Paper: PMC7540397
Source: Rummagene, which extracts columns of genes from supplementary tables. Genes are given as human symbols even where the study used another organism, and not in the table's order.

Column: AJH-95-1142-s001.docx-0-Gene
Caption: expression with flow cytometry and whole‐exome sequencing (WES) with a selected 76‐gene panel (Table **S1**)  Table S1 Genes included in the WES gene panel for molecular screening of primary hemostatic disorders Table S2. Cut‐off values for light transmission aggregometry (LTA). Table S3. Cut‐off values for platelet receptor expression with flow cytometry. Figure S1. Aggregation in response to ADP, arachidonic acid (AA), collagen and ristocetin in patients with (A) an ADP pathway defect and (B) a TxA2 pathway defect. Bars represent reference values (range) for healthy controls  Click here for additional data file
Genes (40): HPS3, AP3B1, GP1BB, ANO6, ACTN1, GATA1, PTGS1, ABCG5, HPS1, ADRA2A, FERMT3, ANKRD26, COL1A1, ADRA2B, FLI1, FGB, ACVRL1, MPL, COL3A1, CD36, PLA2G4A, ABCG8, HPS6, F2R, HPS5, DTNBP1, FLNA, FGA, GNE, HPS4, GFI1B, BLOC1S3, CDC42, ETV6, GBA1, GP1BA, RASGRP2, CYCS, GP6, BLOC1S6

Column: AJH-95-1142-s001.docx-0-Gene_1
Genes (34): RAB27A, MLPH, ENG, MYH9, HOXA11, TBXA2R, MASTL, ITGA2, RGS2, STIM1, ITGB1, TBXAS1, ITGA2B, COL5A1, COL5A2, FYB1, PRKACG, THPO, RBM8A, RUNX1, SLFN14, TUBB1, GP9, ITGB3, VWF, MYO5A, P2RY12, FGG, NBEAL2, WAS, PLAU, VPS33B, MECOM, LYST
==
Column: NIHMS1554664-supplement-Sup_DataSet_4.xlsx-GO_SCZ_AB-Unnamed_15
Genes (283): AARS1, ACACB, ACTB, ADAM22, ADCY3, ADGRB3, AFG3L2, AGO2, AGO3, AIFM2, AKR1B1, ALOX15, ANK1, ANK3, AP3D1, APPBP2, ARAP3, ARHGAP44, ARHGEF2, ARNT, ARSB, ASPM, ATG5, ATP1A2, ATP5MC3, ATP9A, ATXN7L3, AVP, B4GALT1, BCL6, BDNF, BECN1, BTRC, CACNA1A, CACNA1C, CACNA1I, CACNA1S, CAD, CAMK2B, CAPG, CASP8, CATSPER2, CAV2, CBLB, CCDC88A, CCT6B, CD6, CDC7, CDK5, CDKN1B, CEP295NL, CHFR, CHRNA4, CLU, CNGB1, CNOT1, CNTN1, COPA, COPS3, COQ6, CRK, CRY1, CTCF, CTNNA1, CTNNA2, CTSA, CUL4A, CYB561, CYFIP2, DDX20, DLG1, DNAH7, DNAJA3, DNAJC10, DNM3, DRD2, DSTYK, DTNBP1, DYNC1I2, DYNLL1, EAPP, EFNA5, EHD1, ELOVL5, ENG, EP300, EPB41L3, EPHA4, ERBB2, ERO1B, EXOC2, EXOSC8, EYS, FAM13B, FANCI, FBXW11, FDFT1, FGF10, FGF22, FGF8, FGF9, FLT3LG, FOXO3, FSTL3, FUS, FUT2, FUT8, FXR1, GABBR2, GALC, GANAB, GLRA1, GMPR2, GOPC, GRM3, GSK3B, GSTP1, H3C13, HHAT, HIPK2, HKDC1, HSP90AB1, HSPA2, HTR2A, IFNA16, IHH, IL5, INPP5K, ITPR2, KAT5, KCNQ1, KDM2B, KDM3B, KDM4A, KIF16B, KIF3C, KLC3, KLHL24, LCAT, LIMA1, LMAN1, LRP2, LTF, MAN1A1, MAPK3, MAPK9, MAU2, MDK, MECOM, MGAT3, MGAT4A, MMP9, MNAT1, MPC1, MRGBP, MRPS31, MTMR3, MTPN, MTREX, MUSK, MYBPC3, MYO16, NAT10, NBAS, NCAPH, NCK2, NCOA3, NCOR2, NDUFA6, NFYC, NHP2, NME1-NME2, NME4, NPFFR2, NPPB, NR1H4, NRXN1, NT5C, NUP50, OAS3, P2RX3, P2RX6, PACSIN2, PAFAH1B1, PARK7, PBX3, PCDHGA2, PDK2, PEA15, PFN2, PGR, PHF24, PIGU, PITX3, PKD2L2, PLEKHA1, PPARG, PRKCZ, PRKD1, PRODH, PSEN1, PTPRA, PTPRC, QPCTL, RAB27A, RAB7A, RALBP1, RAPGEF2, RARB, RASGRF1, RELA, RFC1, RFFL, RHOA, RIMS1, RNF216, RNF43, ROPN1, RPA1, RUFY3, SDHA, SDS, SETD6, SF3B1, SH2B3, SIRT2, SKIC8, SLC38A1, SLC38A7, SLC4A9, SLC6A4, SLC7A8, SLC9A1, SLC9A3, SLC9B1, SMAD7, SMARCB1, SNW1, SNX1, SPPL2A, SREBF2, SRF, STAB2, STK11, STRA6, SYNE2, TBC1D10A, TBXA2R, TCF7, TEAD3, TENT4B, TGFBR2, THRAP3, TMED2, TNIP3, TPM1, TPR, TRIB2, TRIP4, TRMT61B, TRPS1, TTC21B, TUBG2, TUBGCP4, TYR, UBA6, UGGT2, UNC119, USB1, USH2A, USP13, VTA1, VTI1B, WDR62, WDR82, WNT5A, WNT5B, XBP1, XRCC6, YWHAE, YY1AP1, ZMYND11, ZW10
==
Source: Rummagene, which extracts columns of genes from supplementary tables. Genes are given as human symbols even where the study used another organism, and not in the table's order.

● **Task prompt**
In the listing above, locate the line with "CYCS, GP6, BLOC1S6" and the line with "VPS33B, MECOM, LYST", then extract exactly those lines and every line between them, and nothing more.

● **Expected answer**
Genes (40): HPS3, AP3B1, GP1BB, ANO6, ACTN1, GATA1, PTGS1, ABCG5, HPS1, ADRA2A, FERMT3, ANKRD26, COL1A1, ADRA2B, FLI1, FGB, ACVRL1, MPL, COL3A1, CD36, PLA2G4A, ABCG8, HPS6, F2R, HPS5, DTNBP1, FLNA, FGA, GNE, HPS4, GFI1B, BLOC1S3, CDC42, ETV6, GBA1, GP1BA, RASGRP2, CYCS, GP6, BLOC1S6

Column: AJH-95-1142-s001.docx-0-Gene_1
Genes (34): RAB27A, MLPH, ENG, MYH9, HOXA11, TBXA2R, MASTL, ITGA2, RGS2, STIM1, ITGB1, TBXAS1, ITGA2B, COL5A1, COL5A2, FYB1, PRKACG, THPO, RBM8A, RUNX1, SLFN14, TUBB1, GP9, ITGB3, VWF, MYO5A, P2RY12, FGG, NBEAL2, WAS, PLAU, VPS33B, MECOM, LYST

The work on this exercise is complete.